↓↓↓
# embryonic/larval labial segment sensillum

Organism: Drosophila melanogaster
Source: FlyBase phenotype annotations (phenotypic class, or the anatomical structure affected)

Any larval sensillum (FBbt:00007240) that is part of some labial segment (FBbt:00000014).

Genes whose perturbation gives this phenotype (1):
- hb (hunchback): hb<12> PMID:11518507

Identifier: FBbt:00002718
Synonyms: larval labial segment sensillum
Parent terms: is a labial sensillum; is a embryonic/larval head sensillum; part of larval labial segment
Organism: Homo sapiens
Source: Gene Ontology annotations
Aspect: biological process
Evidence codes: IBA biological aspect of ancestor; IEA electronic annotation

Genes annotated directly (4):
- ACMSD (aminocarboxymuconate semialdehyde decarboxylase): involved in, IBA
- AKR7A2 (aldo-keto reductase family 7 member A2): involved in, IEA
- AKR7A3 (aldo-keto reductase family 7 member A3): involved in, IEA
- AKR7L (aldo-keto reductase family 7 like (gene/pseudogene)): involved in, IEA

Further genes annotated to more specific terms (40):
AKR1A1, AKR1B1, AKR1B10, AKR1C1, AKR1C2, AKR1C3, AKR1C4, ARL1, AS3MT, ASIP, BDH2, CBR4, CITED1, CYP1A1, CYP1A2, CYP1B1, CYP2A13, CYP2A6, CYP2A7, CYP2D6, CYP2W1, CYP3A4, CYP3A5, DCT, FMO1,
FMO2, GSTA5, HEMK2, MC1R, NFE2L2, OCA2, PRKCE, SLC45A2, SULT1C4, TRPC1, TYR, TYRP1, UGT1A10, UGT1A7, UGT1A8

GO term: secondary metabolic process
The chemical reactions and pathways resulting in many of the chemical changes of compounds that are not necessarily required for growth and maintenance of cells, and are often unique to a taxon. In multicellular organisms secondary metabolism is generally carried out in specific cell types, and may be useful for the organism as a whole. In unicellular organisms, secondary metabolism is often used for the production of antibiotics or for the utilization and acquisition of unusual nutrients.
Identifier: GO:0019748
Synonyms: secondary metabolism; secondary metabolite metabolic process; secondary metabolite metabolism
Parent terms: is a metabolic process
Child terms with annotated genes: melanin metabolic process (9); siderophore metabolic process (1); toxin metabolic process (20); phenylpropanoid metabolic process (7); polyketide metabolic process (10); secondary metabolite biosynthetic process (11)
↑↑↑
Problem requirements — A word-for-word restatement of the lines running from the one with "- AKR7A3 (aldo-keto" to the last line of the records is the whole answer.

Reply —
- AKR7A3 (aldo-keto reductase family 7 member A3): involved in, IEA
- AKR7L (aldo-keto reductase family 7 like (gene/pseudogene)): involved in, IEA

Further genes annotated to more specific terms (40):
AKR1A1, AKR1B1, AKR1B10, AKR1C1, AKR1C2, AKR1C3, AKR1C4, ARL1, AS3MT, ASIP, BDH2, CBR4, CITED1, CYP1A1, CYP1A2, CYP1B1, CYP2A13, CYP2A6, CYP2A7, CYP2D6, CYP2W1, CYP3A4, CYP3A5, DCT, FMO1,
FMO2, GSTA5, HEMK2, MC1R, NFE2L2, OCA2, PRKCE, SLC45A2, SULT1C4, TRPC1, TYR, TYRP1, UGT1A10, UGT1A7, UGT1A8

GO term: secondary metabolic process
The chemical reactions and pathways resulting in many of the chemical changes of compounds that are not necessarily required for growth and maintenance of cells, and are often unique to a taxon. In multicellular organisms secondary metabolism is generally carried out in specific cell types, and may be useful for the organism as a whole. In unicellular organisms, secondary metabolism is often used for the production of antibiotics or for the utilization and acquisition of unusual nutrients.
Identifier: GO:0019748
Synonyms: secondary metabolism; secondary metabolite metabolic process; secondary metabolite metabolism
Parent terms: is a metabolic process
Child terms with annotated genes: melanin metabolic process (9); siderophore metabolic process (1); toxin metabolic process (20); phenylpropanoid metabolic process (7); polyketide metabolic process (10); secondary metabolite biosynthetic process (11)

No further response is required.